* **Exercise brief**: Look through the data below and, wherever a line carries the word "Harmonizome", please copy that line.

━━━━━ Listed records ━━━━━

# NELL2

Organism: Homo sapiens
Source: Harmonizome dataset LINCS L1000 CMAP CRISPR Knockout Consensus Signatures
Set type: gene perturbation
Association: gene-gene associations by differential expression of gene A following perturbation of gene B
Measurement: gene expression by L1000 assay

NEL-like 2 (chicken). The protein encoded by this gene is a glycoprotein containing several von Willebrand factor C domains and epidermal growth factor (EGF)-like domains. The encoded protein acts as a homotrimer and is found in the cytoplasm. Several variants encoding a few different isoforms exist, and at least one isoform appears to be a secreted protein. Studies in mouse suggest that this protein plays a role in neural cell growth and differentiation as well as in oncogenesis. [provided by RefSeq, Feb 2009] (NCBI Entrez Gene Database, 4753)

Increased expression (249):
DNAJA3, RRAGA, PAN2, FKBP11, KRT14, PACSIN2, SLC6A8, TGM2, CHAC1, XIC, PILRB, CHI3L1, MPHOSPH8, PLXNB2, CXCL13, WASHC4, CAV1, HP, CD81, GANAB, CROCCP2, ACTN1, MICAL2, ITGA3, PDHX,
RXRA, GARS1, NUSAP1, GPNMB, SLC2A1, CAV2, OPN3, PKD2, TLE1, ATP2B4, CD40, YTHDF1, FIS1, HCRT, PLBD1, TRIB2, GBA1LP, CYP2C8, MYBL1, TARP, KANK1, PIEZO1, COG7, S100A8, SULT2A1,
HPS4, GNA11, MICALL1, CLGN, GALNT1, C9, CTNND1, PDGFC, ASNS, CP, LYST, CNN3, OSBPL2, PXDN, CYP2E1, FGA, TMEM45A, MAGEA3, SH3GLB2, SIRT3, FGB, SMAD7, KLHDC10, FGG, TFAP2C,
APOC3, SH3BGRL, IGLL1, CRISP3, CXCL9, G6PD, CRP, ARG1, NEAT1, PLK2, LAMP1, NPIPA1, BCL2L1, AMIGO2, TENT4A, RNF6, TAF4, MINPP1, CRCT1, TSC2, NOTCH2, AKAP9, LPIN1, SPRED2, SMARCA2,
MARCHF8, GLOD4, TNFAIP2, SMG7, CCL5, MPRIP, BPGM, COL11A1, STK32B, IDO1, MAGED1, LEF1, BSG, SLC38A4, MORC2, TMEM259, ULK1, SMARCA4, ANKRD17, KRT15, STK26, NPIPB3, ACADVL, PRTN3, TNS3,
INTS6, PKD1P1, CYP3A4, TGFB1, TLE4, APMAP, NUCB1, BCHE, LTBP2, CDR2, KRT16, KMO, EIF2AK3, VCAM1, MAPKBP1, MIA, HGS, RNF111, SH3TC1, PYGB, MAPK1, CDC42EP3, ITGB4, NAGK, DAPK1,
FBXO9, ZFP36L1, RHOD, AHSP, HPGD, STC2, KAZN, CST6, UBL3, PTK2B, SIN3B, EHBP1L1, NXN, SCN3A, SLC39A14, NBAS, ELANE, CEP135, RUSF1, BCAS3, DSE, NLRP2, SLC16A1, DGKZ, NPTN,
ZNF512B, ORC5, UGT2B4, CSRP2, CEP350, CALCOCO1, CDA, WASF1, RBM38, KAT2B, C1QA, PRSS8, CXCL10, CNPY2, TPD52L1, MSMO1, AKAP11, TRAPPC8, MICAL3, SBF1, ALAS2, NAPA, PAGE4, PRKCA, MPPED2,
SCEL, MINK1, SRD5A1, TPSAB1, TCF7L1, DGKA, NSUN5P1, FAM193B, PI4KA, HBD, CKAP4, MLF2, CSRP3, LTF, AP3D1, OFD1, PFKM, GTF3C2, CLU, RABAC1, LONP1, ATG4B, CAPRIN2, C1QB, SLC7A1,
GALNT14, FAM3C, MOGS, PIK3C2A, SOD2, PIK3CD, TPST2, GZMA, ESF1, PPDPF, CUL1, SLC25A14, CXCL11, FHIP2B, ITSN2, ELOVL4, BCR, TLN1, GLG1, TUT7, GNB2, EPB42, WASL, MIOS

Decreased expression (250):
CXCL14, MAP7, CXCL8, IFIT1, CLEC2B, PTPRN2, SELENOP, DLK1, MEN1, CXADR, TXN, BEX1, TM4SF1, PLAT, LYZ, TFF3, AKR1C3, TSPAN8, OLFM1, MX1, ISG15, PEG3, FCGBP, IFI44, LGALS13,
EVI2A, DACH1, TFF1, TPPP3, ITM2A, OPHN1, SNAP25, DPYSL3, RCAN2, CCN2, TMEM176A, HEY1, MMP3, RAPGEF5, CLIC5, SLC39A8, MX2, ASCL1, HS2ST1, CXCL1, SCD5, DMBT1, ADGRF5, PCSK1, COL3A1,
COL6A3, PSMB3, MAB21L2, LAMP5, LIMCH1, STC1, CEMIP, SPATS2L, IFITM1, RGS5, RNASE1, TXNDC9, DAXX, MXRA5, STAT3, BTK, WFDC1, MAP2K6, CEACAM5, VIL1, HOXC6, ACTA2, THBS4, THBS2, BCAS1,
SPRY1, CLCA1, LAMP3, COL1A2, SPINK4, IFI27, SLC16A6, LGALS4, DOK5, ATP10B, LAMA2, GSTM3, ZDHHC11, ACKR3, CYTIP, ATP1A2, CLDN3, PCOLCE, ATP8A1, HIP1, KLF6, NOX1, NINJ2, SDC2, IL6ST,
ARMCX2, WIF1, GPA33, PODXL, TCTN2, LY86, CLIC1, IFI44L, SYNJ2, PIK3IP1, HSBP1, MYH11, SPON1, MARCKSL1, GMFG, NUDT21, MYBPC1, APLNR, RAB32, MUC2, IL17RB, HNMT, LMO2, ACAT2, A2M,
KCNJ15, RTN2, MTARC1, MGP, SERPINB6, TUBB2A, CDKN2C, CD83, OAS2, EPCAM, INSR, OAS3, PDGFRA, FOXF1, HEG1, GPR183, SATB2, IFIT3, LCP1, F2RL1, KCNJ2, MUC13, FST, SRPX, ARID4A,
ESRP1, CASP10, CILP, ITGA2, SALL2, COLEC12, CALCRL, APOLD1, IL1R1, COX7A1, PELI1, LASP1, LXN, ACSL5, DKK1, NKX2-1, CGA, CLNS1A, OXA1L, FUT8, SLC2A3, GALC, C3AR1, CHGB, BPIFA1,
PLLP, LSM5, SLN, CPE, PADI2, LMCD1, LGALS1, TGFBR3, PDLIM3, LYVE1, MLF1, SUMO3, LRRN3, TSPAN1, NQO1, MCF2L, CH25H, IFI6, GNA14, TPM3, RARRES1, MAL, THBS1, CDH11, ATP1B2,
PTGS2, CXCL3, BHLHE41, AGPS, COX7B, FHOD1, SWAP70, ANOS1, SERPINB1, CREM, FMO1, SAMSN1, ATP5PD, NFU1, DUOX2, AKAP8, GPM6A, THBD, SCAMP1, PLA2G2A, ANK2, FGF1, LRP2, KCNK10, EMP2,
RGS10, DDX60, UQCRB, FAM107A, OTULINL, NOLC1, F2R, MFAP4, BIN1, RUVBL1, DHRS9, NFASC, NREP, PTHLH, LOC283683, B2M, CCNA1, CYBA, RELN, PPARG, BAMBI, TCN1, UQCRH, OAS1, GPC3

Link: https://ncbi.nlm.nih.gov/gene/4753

━━━━━
━━━━━ Listed records ━━━━━

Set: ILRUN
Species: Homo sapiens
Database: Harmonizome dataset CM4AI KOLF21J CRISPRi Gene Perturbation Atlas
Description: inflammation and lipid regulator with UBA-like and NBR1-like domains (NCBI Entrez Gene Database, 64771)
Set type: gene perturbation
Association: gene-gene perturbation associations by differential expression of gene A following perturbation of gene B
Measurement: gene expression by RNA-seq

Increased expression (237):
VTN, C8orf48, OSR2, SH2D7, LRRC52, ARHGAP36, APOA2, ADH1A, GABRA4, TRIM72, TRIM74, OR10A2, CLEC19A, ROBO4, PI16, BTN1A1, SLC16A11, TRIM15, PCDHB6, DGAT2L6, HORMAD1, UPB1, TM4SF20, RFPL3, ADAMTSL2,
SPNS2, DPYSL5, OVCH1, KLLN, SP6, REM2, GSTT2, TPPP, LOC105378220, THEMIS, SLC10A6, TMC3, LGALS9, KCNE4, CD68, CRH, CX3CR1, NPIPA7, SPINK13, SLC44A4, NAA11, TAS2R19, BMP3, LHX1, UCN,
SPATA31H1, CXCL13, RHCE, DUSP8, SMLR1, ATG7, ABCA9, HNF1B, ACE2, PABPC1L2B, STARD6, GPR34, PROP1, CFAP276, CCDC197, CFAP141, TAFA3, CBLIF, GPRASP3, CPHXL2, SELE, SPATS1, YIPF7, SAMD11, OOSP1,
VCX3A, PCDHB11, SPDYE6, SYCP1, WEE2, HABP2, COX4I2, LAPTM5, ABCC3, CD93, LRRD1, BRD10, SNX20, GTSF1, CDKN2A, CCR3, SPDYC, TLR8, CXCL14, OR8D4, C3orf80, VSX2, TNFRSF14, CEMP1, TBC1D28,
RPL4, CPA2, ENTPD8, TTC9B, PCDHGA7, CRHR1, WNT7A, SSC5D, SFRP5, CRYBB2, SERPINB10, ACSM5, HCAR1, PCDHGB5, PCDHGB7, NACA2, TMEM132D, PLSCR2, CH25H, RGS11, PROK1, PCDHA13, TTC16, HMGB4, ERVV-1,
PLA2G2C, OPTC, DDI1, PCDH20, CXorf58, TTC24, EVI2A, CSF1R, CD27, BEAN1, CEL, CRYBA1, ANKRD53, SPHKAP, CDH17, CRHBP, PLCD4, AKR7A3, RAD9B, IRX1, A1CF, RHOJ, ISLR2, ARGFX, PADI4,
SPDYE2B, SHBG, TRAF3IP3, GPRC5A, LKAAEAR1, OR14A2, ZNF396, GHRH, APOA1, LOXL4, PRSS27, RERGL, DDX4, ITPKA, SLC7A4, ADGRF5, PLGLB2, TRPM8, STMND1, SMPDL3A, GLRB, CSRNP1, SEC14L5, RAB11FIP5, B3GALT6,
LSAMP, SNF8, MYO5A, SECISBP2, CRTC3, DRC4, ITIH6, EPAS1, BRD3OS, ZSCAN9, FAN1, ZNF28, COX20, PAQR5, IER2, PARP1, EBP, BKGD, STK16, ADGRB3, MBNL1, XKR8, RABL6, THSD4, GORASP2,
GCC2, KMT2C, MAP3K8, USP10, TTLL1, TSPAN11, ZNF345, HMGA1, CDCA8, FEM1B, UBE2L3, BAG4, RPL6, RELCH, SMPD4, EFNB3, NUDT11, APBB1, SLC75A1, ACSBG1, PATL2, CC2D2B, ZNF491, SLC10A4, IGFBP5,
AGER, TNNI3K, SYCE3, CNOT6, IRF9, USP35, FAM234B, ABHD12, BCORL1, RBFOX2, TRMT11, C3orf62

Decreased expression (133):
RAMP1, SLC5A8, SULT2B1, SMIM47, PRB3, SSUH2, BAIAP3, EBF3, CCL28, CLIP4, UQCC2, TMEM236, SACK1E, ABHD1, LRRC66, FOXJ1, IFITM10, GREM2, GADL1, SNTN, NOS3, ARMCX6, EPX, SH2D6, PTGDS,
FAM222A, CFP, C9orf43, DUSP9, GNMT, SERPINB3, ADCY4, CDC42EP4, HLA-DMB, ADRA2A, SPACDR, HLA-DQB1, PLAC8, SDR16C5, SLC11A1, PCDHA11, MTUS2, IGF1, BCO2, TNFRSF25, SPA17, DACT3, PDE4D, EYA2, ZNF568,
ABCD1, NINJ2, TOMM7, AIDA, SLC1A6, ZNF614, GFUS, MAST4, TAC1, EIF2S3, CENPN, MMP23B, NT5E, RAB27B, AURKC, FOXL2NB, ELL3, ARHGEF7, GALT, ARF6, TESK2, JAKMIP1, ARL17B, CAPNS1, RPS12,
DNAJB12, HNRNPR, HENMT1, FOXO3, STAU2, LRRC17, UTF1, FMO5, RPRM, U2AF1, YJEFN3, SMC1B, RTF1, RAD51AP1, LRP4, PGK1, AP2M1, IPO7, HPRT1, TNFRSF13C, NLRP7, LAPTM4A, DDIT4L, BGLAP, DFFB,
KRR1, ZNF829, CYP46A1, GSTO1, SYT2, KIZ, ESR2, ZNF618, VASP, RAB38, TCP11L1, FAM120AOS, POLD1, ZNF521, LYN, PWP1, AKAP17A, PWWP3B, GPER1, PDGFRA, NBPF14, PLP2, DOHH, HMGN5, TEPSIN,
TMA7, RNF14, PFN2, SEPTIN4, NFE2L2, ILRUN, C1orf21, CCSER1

━━━━━

* **Result**:
Source: Harmonizome dataset LINCS L1000 CMAP CRISPR Knockout Consensus Signatures
Database: Harmonizome dataset CM4AI KOLF21J CRISPRi Gene Perturbation Atlas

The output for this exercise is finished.